= Aim of the task =
Among the following entries, say how many lines contain the word "Bucephala"; the answer is a number and nothing else.

= Material shown =
= = = =
# 2-Oxocarboxylic acid metabolism - Bucephala clangula (common goldeneye)
KEGG pathway bcla01210
Organism: Bucephala clangula (common goldeneye) (Eukaryotes > Animals > Birds > Anseriformes)
Only part of this genome's gene assignments is listed here.
Class: Pathway map

[Citrate cycle, first carbon oxidation, oxaloacetate => 2-oxoglutarate (module M00010, partly present)]
1. Oxaloacetate + Acetyl-CoA => Citrate. Reaction R00351. No gene of this genome is placed on this step.
2. Citrate => Isocitrate. Citrate <=> cis-Aconitate + H2O (R01325, EC 4.2.1.3). Catalysed by aconitate hydratase: ACO2 (308442341), ACO1 (308455247). Then: Isocitrate <=> cis-Aconitate + H2O (R01900, EC 4.2.1.3). Catalysed by aconitate hydratase: ACO2, ACO1. Alternatively: Citrate <=> Isocitrate (R01324, EC 4.2.1.3). Catalysed by aconitate hydratase: ACO2, ACO1.
3. Isocitrate => 2-Oxoglutarate. Isocitrate + NAD+ <=> 2-Oxoglutarate + CO2 + NADH + H+ (R00709, EC 1.1.1.41). Catalysed by isocitrate dehydrogenase (NAD+): IDH3B (308443178), IDH3A (308447883), IDH3G (308455777).

[Further reactions]
* N-Acetylornithine => L-Ornithine. N-Acetylornithine + H2O <=> Acetate + L-Ornithine (R00669, EC 3.5.1.14). Catalysed by aminoacylase: LOC308447569 (308447569).
* Links 2-Oxoglutarate + L-Phenylalanine and L-Glutamate + Phenylpyruvate. L-Phenylalanine + 2-Oxoglutarate <=> Phenylpyruvate + L-Glutamate (R00694, EC 2.6.1.1). Catalysed by aspartate aminotransferase, mitochondrial: GOT2 (308448445).
* Links 2-Oxoglutarate + L-Tyrosine and L-Glutamate + 3-(4-Hydroxyphenyl)pyruvate. L-Tyrosine + 2-Oxoglutarate <=> 3-(4-Hydroxyphenyl)pyruvate + L-Glutamate (R00734, EC 2.6.1.1). Catalysed by aspartate aminotransferase, mitochondrial: GOT2.
* 2-Oxoglutarate => Succinyl-CoA. 2-Oxoglutarate + CoA + NAD+ <=> Succinyl-CoA + CO2 + NADH + H+ (R08549, EC 1.2.1.105). Catalysed by 2-oxoglutarate dehydrogenase E1 component: OGDHL (308446113), OGDH (308453704); dihydrolipoyl dehydrogenase: DLD (308442328); 2-oxoglutarate dehydrogenase E2 component (dihydrolipoamide succinyltransferase): DLST (308444443).
* 2-Oxoadipate => Glutaryl-CoA. 2-Oxoadipate + CoA + NAD+ <=> Glutaryl-CoA + CO2 + NADH + H+ (R01933, EC 1.2.1.-). Catalysed by dihydrolipoyl dehydrogenase: DLD; 2-oxoglutarate dehydrogenase E2 component (dihydrolipoamide succinyltransferase): DLST.
* 2-Oxoadipate <=> L-2-Aminoadipate. L-2-Aminoadipate + 2-Oxoglutarate <=> 2-Oxoadipate + L-Glutamate (R01939, EC 2.6.1.39). Catalysed by kynurenine/2-aminoadipate aminotransferase: AADAT (308442670).
* Pyruvate => Acetyl-CoA. Pyruvate + CoA + NAD+ <=> Acetyl-CoA + CO2 + NADH + H+ (R00209, EC 1.2.1.104). Catalysed by pyruvate dehydrogenase E1 component subunit beta: PDHB (308447801); dihydrolipoyl dehydrogenase: DLD.
* 3-Methyl-2-oxobutanoic acid => 2-Methylpropanoyl-CoA. 3-Methyl-2-oxobutanoic acid + CoA + NAD+ <=> 2-Methylpropanoyl-CoA + CO2 + NADH + H+ (R01210, EC 1.2.1.25). Catalysed by 2-oxoisovalerate dehydrogenase E1 component subunit alpha: LOC308456197 (308456197), LOC308456201 (308456201); dihydrolipoyl dehydrogenase: DLD.
* (S)-3-Methyl-2-oxopentanoic acid => (S)-2-Methylbutanoyl-CoA. (S)-3-Methyl-2-oxopentanoic acid + CoA + NAD+ <=> (S)-2-Methylbutanoyl-CoA + CO2 + NADH + H+ (R03171, EC 1.2.1.25). Catalysed by 2-oxoisovalerate dehydrogenase E1 component subunit alpha: LOC308456197, LOC308456201; dihydrolipoyl dehydrogenase: DLD.
* Oxaloacetate <=> L-Aspartate. L-Aspartate + 2-Oxoglutarate <=> Oxaloacetate + L-Glutamate (R00355, EC 2.6.1.1). Catalysed by aspartate aminotransferase, mitochondrial: GOT2.
* 4-Methyl-2-oxopentanoate => 3-Methylbutanoyl-CoA. 4-Methyl-2-oxopentanoate + CoA + NAD+ <=> 3-Methylbutanoyl-CoA + CO2 + NADH + H+ (R01651, EC 1.2.1.25). Catalysed by 2-oxoisovalerate dehydrogenase E1 component subunit alpha: LOC308456197, LOC308456201; dihydrolipoyl dehydrogenase: DLD.
* L-Alanine <=> Pyruvate. L-Alanine + Glyoxylate <=> Pyruvate + Glycine (R00369, EC 2.6.1.44). Catalysed by alanine-glyoxylate transaminase / serine-glyoxylate transaminase / serine-pyruvate transaminase: AGXT (308447161).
= = = =
= Answer to the exercise =
2